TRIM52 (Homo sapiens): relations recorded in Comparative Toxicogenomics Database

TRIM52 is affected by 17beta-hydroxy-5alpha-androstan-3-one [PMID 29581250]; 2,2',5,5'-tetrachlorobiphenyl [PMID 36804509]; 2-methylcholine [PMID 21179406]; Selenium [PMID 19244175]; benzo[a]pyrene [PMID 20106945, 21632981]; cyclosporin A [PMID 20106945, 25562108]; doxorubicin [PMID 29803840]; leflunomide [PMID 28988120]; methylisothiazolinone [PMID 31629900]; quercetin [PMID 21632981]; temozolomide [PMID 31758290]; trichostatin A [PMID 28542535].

-=-=-

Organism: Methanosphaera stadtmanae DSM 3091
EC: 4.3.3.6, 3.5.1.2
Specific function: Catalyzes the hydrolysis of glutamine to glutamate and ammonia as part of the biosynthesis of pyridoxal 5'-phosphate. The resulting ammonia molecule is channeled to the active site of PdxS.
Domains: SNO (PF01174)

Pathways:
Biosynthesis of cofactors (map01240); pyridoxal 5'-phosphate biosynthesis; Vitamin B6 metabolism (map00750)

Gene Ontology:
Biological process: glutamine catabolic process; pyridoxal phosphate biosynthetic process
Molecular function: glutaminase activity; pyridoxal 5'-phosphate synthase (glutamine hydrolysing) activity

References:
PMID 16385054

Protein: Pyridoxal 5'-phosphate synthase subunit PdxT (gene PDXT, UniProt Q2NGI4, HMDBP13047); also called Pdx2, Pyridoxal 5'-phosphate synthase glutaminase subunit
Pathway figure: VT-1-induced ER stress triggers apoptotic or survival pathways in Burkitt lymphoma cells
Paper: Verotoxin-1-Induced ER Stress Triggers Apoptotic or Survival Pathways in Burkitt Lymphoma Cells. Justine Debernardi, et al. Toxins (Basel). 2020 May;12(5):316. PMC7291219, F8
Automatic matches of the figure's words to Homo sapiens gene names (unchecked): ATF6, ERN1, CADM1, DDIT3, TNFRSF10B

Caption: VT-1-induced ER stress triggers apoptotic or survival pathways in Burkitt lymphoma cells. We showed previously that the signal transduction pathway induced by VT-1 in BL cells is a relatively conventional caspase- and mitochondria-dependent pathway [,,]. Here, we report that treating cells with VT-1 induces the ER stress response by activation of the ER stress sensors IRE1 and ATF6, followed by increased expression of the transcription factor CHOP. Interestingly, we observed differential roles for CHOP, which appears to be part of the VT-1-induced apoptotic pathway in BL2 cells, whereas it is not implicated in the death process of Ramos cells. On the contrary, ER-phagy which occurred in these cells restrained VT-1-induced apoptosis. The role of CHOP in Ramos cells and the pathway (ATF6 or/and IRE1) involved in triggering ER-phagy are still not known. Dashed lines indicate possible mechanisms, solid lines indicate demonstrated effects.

-=-=-

## [Brief]
Across the data, find each line that has "phosphate" in it and copy that line.

## [Answer to the problem]
Specific function: Catalyzes the hydrolysis of glutamine to glutamate and ammonia as part of the biosynthesis of pyridoxal 5'-phosphate. The resulting ammonia molecule is channeled to the active site of PdxS.
Biosynthesis of cofactors (map01240); pyridoxal 5'-phosphate biosynthesis; Vitamin B6 metabolism (map00750)
Biological process: glutamine catabolic process; pyridoxal phosphate biosynthetic process
Molecular function: glutaminase activity; pyridoxal 5'-phosphate synthase (glutamine hydrolysing) activity
Protein: Pyridoxal 5'-phosphate synthase subunit PdxT (gene PDXT, UniProt Q2NGI4, HMDBP13047); also called Pdx2, Pyridoxal 5'-phosphate synthase glutaminase subunit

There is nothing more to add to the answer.